Şehitlik kavramı çok kutsaldır. Dinimize göre, Peygamberlikten sonra gelen en yüce mertebedir. Şehitler de kendi aralarında sınıf, sınıftır. Şehitlik mertebeleri tıpkı askerlikte olduğu gibi erden, mareşale kadar değişiklikler arzeder. Yani, şehitlerin er rütbesinde olanı var, mareşal rütbesinde olanı.
Şehitlerin en ulvisi Allah, vatan, namus uğrunda savaşırken can verendir. Yine dinimizin kurallarına göre, zulmen öldürülen, çöken bir duvar altında kalan, yanarak ölen, suda boğulan ve hatta doğum yaparken can veren kadın dahi şehit sayılır.

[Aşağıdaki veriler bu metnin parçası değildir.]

Column: 12933_2026_3273_MOESM2_ESM.xlsx-Supplementary_Table_S15-Unnamed_22
Genes (548): MTIF3 CEMIP2 YARS1 SLA2 GZMB NFKB1 PLA2G1B EIF4E NAP1L4 MTDH ANGPTL4 DMD ART3 PAXX PIGR GAPDH DNAJA4 FSTL3 UROD CD207 TRIM25 PI3 C8B DENR MINDY1 HSPG2 CD93 CST5 TNFRSF14 SPART TXN GPI KRT5 DDT GDF15 TNFRSF10A CD74 FABP4 TNIP1 PAM PTGDS FNTA DPT BLOC1S3 VEGFA PLSCR3 CST3 CCL15 EHBP1 PHYKPL FOLR2 OTUD6B UFD1 ACVRL1 NAA10 PEPD SERPINC1 INPP5D CDCP1 DMP1 MDH1 COL6A3 ATG16L1 ARL2BP MAP2 PDE5A S100P NAGPA ARAF DAAM1 GGT5 FGFR4 ACTA2 CXCL16 RAPGEF2 DSC2 RGCC FOXJ3 NECTIN4 ALPP SPON1 CRHBP EFEMP1 WFIKKN2 AP3B1 SERPINA4 ASRGL1 IGBP1 DAPK2 LDLRAP1 TMCO5A ADM NHERF1 RILPL2 EEF1D SCARA5 ARF6 GMFG PRELP GGACT RANBP1 IGF1R SPINK5 TP53I3 NFAT5 SERPINA5 RELT IST1 SERPINH1 TRIM24 CD160 NARS1 AAMDC PCYT2 KLK4 WNT9A CXCL13 ITPA PCBP2 IFT20 SOST GHR ACYP1 CEP170 PDIA4 YJU2 SERPING1 ANG IGFBP4 CDH1 EGFR AGER NPDC1 NT5C FARSA ISM1 VTI1A CRIP2 LTBP2 RRAS SEMA3F SFRP1 UMOD MRI1 IMPACT COL18A1 ABRAXAS2 PPP3R1 CD302 RTBDN FAM13A LATS1 CPM TNFRSF10B DTX3 MYDGF CDC26 SERPINB8 CCL19 MAP2K1 NEFL SYAP1 SIGLEC10 SLMAP FAS IL6 GIPC3 OTUD7B LAIR1 HSPB6 AKT2 CCL14 STC1 EDA2R VASP GORASP2 CRTAM HSPA2 EIF2S2 ASPSCR1 LCAT PTPRN2 CCL20 PPP1R14A TPD52L2 JPT2 JAM3 ERP29 GPR37 THOP1 DNAJC6 FABP2 LZTFL1 PILRA CCN5 CAMSAP1 CD4 GFAP KRT19 CAT STAT2 LRRC59 PRSS2 ARHGEF1 TNFRSF11B HYAL1 EPS8L2 PDAP1 TRIM40 MARS1 SERPINA6 RBP2 CD300LG RAB27B SNX15 CDC42BPB FKBPL RLN2 PIBF1 LGALS1 PMM2 CNP GIT1 TOP2B KHK NPPC NACC1 BAG4 APPL2 OGA BTN3A2 PRKAR2A NUMB YWHAQ SHBG ANXA2 SMOC2 TGFA RTN4R ANGPTL7 CHMP6 CCDC80 RSPO3 CD99L2 RAB33A EIF2AK2 ACADSB CALCA TNFRSF8 PPP1CC DKK4 TINAGL1 ZFYVE19 BSG CASC3 CCL11 L3HYPDH TSHB CRYZL1 TDO2 ANGPT2 CCL23 APOL1 F2 SH3GLB2 TNFRSF1A F12 ADAMTS15 NFX1 FAM3C TWF2 CHRDL1 EVI5 SEZ6L FABP1 IGFBPL1 LGALS9 MLN SMOC1 BECN1 SELL RAB11FIP3 UBXN1 TIMP1 GTPBP2 TTR CD38 XIAP FN1 TOMM20 CD46 HYOU1 COLEC12 LIFR MAD1L1 SIGLEC1 ACRBP SPINK1 TNFRSF11A GP5 SNCG NFE2 PACS2 VSIG4 BRAP RBPMS2 REG4 TREM2 DNAJB2 CMC1 PER3 VWC2 TIPE2 C1QTNF5 F3 SLC39A5 TF CCL21 TGFBR2 PGLYRP2 CACNB3 CDH15 GP1BB CGREF1 POMC EIF4G3 LILRB4 DOK1 DNAJB14 MERTK SPINT2 CDH3 PROS1 PSPN CHI3L1 CDH2 SERPINF2 DTYMK CRISP3 SCARB2 PLXNB2 RPL14 ADGRB3 APOC1 HS1BP3 KRT18 ESYT2 PCBD1 IL5RA HAVCR1 NFASC SUGP1 DNAJC9 LY96 BCAT1 MOCS2 LRCH4 SAA4 ADD1 PHOSPHO1 PLAUR NDUFA5 THTPA KAZN VAMP8 ITIH4 FKBP14 AMBP GGCT PON1 RAB10 GRHPR GSR ELAC1 FAM3B IL10RB PTH FGFR2 OPLAH RABEP1 MICALL2 CCN3 FGF5 CD163 MMP12 LRRFIP1 SCARF2 MMP1 USP25 APOF CCL25 TFF2 RBP5 PLB1 DXO DRC8 SYTL4 PHACTR2 GMPR2 MSR1 GNPDA2 NELL1 RGS10 SNAPIN CCDC134 CRYBB1 SEC31A GIMAP7 TBCA AMOTL2 PRKG1 SV2A CALCOCO2 LRP11 MPRIP HHEX SERPINI1 MTHFSD MDK SMS CXCL9 HGFAC PILRB SERPINE2 ARB2A ATP6V1G1 ATXN3 APOA1 MUC13 GOLGA3 DCTD CACYBP PLCB2 APCS CETN3 NPY SMTN LTBP3 CFB OXCT1 LGALS4 HDGFL2 RGMB MYCBP2 MCEMP1 SNCA BNIP3L NCS1 EPHA1 CXADR DDI2 ARHGEF10 REEP4 NUDT16 LAMP3 CIRBP CD274 RARRES2 CMIP SDCCAG8 RPE GLRX5 EPHB6 DDR1 MTSS1 SMAD2 IL16 TRIM58 THBD NRGN DDHD2 TFF3 CHGB AP1G2 NIT2 BCL2L1 AFM RGMA ECHS1 TMED8 PDZD2 COMMD1 CCN4 YOD1 ADGRG1 POLR2F DTD1 GFRA1 VPS28 TSNAX MFAP5 MMP7 GNPDA1 NAA80 XG SCG3 TGFBR3 NIT1 IGFBP7 AGRN MTSS2 WASHC3 PGF CFP ARHGAP45 TXNDC9 MANSC1 REN NECTIN2 ECHDC3 GADD45GIP1 UBE2L6 DGKA TFF1 FGD3 OGN VPS4B CPB2 RSPO1 ASGR1 AP3S2 CD59 STAM SERPINA9 KLKB1 CLMP FCN1 TNF GCC1 EFNA4 AZI2 TNFRSF12A SPINK4 C1orf116 ORM1 HNMT DNAJB6 WFDC2 PRSS8 PTRHD1 TTF2 ST13 NAGK PLEKHO1 CD226 CTSZ TNFRSF6B EIF2AK3

Column: 12933_2026_3273_MOESM2_ESM.xlsx-Supplementary_Table_S16-Unnamed_2
Genes (346): MMP7 LGALS4 EGFL7 CCN3 HAVCR1 CD300LF STAU1 CDH2 CD34 ST6GAL1 NOS3 GRPEL1 KRT19 VCAM1 DTX3 COLEC12 CCL20 SPINT2 INSL5 MRC1 TFF2 PTX3 PI3 TNFSF13B ENPP6 CCL25 CCL8 CEACAM5 TNFRSF10A CGA RBP2 C1R REG4 SPP1 ADAMTS13 TNR F11 FSTL3 CRTAP CXCL10 TNFRSF11B GALNT10 CD302 OLR1 RAB37 SHISA5 LGALS9 FGF23 IGFBP2 PTN GFRA1 IGDCC4 MMP9 CCN4 ICAM1 MME CD163 ADM SELENOP SPINK4 POLR2F VEGFA DTNB ENPP7 GALNT5 PLAT OCLN CNTN1 GASK1A SKAP1 VSIG4 ESM1 DDR1 PRSS2 MMP12 ERBB3 SELL RBP5 TPP1 TNFRSF6B CXCL17 ALPP FGF5 MEPE BAMBI LY96 SEL1L DDAH1 CXCL9 CHI3L1 CCL24 PILRB SFRP1 NPPB CEACAM1 CLEC3B EFNA4 SFTPD CDON SAA4 ADGRG2 C1QA LGMN GGT1 RELT ACE2 TNFSF13 NRP1 LTBP2 CA6 CLEC6A LAMP3 CXCL16 KLK7 IMMT LILRB4 SORCS2 LAG3 TNF DKK3 PTGDS BCAN CTSC TNFRSF14 DPP4 GSN CNTN5 CNDP1 IGF2R CCL22 PLA2G2A NEFL PRKD2 RSPO3 CD300E RNASE1 CCL17 TIMP1 MDK CDCP1 CSTB ELN FABP2 PIGR EDAR IL32 IGFBP1 FAS S100P ACVRL1 CD276 SMPD1 CD80 MSLN IGSF3 BRK1 SMOC1 CLEC4D ART3 CHCHD6 ADGRG1 CST7 CA14 IGFBP7 CD74 B2M PGLYRP1 CD4 ITGA2 EDN1 F13B FCRLB FGF21 SERPINA5 CST3 CD300C CCL18 SDC4 PLXNB2 SFRP4 PILRA RGMA CCL19 AGR2 HYAL1 PLAUR KIT IGFBP3 ADAMTSL2 CCL11 APOE NECTIN2 ITIH3 SCGB3A2 PSAP TNFSF10 REG1A COL18A1 PALM2AKAP2 DPP7 RET FABP1 CXCL11 PDGFRA TGFBR2 EFEMP1 EPHA2 TNFRSF11A SIGLEC10 CTSZ CD6 GFAP BAIAP2 GALNT7 TNFRSF19 ACP5 TIMP4 ICAM5 PROS1 SEPTIN8 CCL14 TNFRSF13B APOA2 HGF TNFRSF8 TNFRSF12A CCDC80 SERPINC1 PLTP GPC5 SPINK1 CCL21 TNFRSF10B HSPG2 CXCL8 SCARB2 SERPINF2 CNTN3 C1QTNF1 SCPEP1 F10 FGL1 CCL28 SELPLG CCL15 PGF ANGPTL2 CCL7 GHR NT5C1A ITGBL1 CKAP4 TNFSF11 REG1B CTHRC1 ULBP2 GDNF B3GNT7 LMNB2 RNASE6 RNF149 IL7R IL18BP CCL4 HSPB6 TNC RNASET2 ENPP5 MATN2 NPC2 SIGLEC7 YAP1 BPIFB1 TFF3 PTPRR KDR CTSD BCAM CEACAM8 MMP8 TEF SPON1 TREM2 FABP3 RBFOX3 BAG3 APLP1 COL6A3 NID1 IL19 TFF1 NPDC1 MILR1 KRT18 CSF1 CRTAM TGFB1 CKB NBL1 CALCA CTSB PVR APOC1 IL6 EPHB4 FOLR1 IL10RB IL15 CD46 CFP PIK3IP1 HPGDS MSTN CTSL PLA2G15 NOTCH3 CXCL13 CD83 TIMD4 MSR1 TCL1A NRP2 EDA2R CDHR2 AGRN CRIM1 NFASC TGFA CX3CL1 TNXB SEMA7A PSG1 SFTPA2 CHCHD10 IFI30 LAIR1 CD274 CCN5 CCL3 PRCP MMP3 ACTA2 EFNA1 TNFRSF1A CEACAM16 CHRDL1

Column: 12933_2026_3273_MOESM2_ESM.xlsx-Supplementary_Table_S16-Unnamed_6
Genes (313): PLXNB2 C1QTNF1 VSIG4 MMP9 SRPX FASLG DTX3 CNTN3 KDR CXCL13 IL1RN SCARB2 MAD1L1 REG4 F11 FGF23 CD46 SPON1 B3GNT7 NEFL LMOD1 CLSTN2 CHRDL1 PLAT MDK BST2 PRCP EGFR HSPB6 LTBP2 MERTK MRC1 RAB6A CDH2 KLKB1 SSC4D GSN OCLN HYAL1 PSG1 PRSS8 CCL24 EGFL7 ASAH2 WFDC2 CLEC4A TGFA CDON CTSZ CCL18 SELPLG CGA NTRK2 CTSD ERBB3 TNFSF13B BCAN GRPEL1 ADM FGFBP1 LIFR TFF3 ADGRG2 PTX3 LY96 TCL1A SUSD2 CCL22 KRT19 FABP1 RELT IGFBP3 GHR PRSS2 PSAP PVR CEACAM5 APLP1 RET ACTA2 RNASE6 LGALS4 NCAN ICAM1 TNFRSF6B CCN4 CHI3L1 PROS1 SDC4 SELL PGF GALNT10 IGFBP1 CCL11 TNFRSF1A SEL1L TNXB CST3 ART3 UMOD IGF2R CST7 SIGLEC7 CTSB COL6A3 SCPEP1 SFRP1 TREM2 THBS2 IGSF3 CD274 CXCL8 TIMP1 SERPINF2 MEPE ADAMTS13 CXCL10 TNF CD80 CTHRC1 COLEC12 ALCAM OGN SMPD1 SPINT2 DNER INSL5 CCL14 ADGRG1 PILRB RARRES2 NPC2 REN IL19 RBP2 PLA2G15 DPP4 TNFRSF10B GDNF S100P VEGFA COL4A1 OSMR EDA2R LAIR1 TNFRSF11A CSTB CCL15 TFF2 CXCL16 TNFRSF11B OLR1 CHCHD10 DTNB EFEMP1 CD4 CA14 MME KIT NPDC1 WNT9A IL33R FSTL3 BCAM CXCL11 PILRA CD14 CCL3 NECTIN2 CDHR2 FABP3 MYL3 SAA4 IL5RA SEPTIN8 KRT18 C7 FAP CAPG GP2 TIMP4 ENPP5 ANGPTL2 TFF1 PGLYRP1 HGF MATN2 TNFSF11 ST6GAL1 CCL17 IL10RB ACVRL1 LGALS9 LILRB4 RNASE1 TNFRSF10A TNFSF13 CCL5 AOC3 ELN HAVCR1 CRTAM GGT1 POLR2F LGMN MMP7 DPP7 CD163 AGRN GASK1A IGFBPL1 KLK4 CCL19 ESM1 RGMA CALCA CCL21 BTD CFP TNFRSF8 NID1 MMP12 ADAMTSL2 IFI30 PTN CCL25 C1R BAIAP2 F13B PIGR ALPP CCL28 LDLR TNFRSF14 SPINK1 IGFBP2 LAMP3 CCDC80 TPP1 LMNB2 CEACAM8 TGFB1 ITIH3 RSPO3 PALM2AKAP2 PLAUR HSPG2 EFNA4 EDN1 CKB IGFBP4 ACE2 ITGAV PTGDS CHCHD6 SIGLEC1 SPINK4 DDAH1 CCL20 IGDCC4 FAS PLA2G10 COL18A1 CD302 YAP1 TGFBR2 FGF21 CDCP1 CTSL IL18 F10 ITGBL1 ICAM3 ADAMTS16 B4GAT1 RBP5 DDR1 CCL8 SCARF1 CCL4 CLEC5A GDF15 FABP2 RBFOX3 SERPINA5 NT5C1A IL6 INHBB LRRN1 CTSC ANGPT2 ACP5 AGER CXCL9 SMOC1 NFASC IGFBP7 IMMT CXCL17 ANGPTL4 TNFRSF12A GFRA1 CNDP1 NOS3 CD74 ENPP7 CCN3 MSR1 ICAM5 RSPO1 CCL7 SCARF2 GFAP

Column: 12933_2026_3273_MOESM2_ESM.xlsx-Supplementary_Table_S17-Unnamed_1; 12933_2026_3273_MOESM2_ESM.xlsx-Supplementary_Table_S17-Unnamed_4
Genes (19): BCAN TNFRSF12A CPM HAVCR1 LPL NELL1 GDF15 HGF PRSS8 DSG2 ADM NCAN CXCL17 CLMP IGFBP2 PLTP CA14 ASGR1 NFASC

Meydana gelen toplumsal olaylarda can verenler de, şehit mertebesindedirler. (Zulme karşı susan, dilsiz şeytandır) düşüncesinden yola çıkarak toplumsal tepkilere katılan insanlar da, elbette şehit sayılırlar. Ancak, ortalığı karıştırmak, fitne, fesat ve provokasyon için toplumsal olaylarda yer alanların ölmeleri durumunda şehitlikle bir alakaları olmayacağı gibi, ahret alemine murdar olarak giderler.
Çanakkale Zaferi gibi bir zafer, elbette şairlerimizi de duygulandırmış ve bu eşsiz kahramanlığın destanını destanlaştıran şiirlerin vücut bulmasına yol açmıştır. Çanakkale Zaferiyle ilgili yazılmış en vurgulayıcı destan şüphesiz İSTİKLAL MARŞIMIZIN da yazarı olan Büyük Şair Mehmet Akif Ersoy’un (ÇANAKKALE ŞEHİTLERİNE) adı altında edebiyatımıza kazandırdığı şaheseridir. Bu destan sayesindedir ki, Çanakkale Şehitlerinin kahramanlıkları adeta yüreklerimize kazınmıştır. Mehmet Akif’in bu destanını bilmeyen, okumayan yoktur, dersek yalan olmaz. Bu öyle bir destan ki okuduğumuz zaman kendimizi adeta ÇANAKKALE SAVAŞLARININ içinde bulmaktayız.
Şunu da anımsatmakta yarar var. Mustafa Kemal (ATATÜRK) yaklaşık 11 ay boyunca Çanakkale Cephesi’nde bulunmuştur. 20 Ocak 1915’te 19’uncu Tümen Komutanı olarak cephede göreve atanmış, 10 Aralık 1915’te cepheden ayrılmıştır. Çanakkale Savaşları’na Yarbay rütbesi ile katılmış, 1 Haziran 1915’te Albaylığa terfi etmiştir.
O Mustafa Kemal ki, Çanakkale’de mevzideki askerlerine (Ben size savaşmayı değil ölmeyi emrediyorum) diyerek, savaşın kaderini değiştirmiştir.
Zaferin yıldönümünde başta Mustafa Kemal Paşa (ATATÜRK) olmak üzere Çanakkale’de şehit düşen ve gazi olan bütün kahramanlarımızın ruhları şadolsun. Yüce Rabbimizin rahmeti bütün şehit ve gazilerimizi kuşatsın.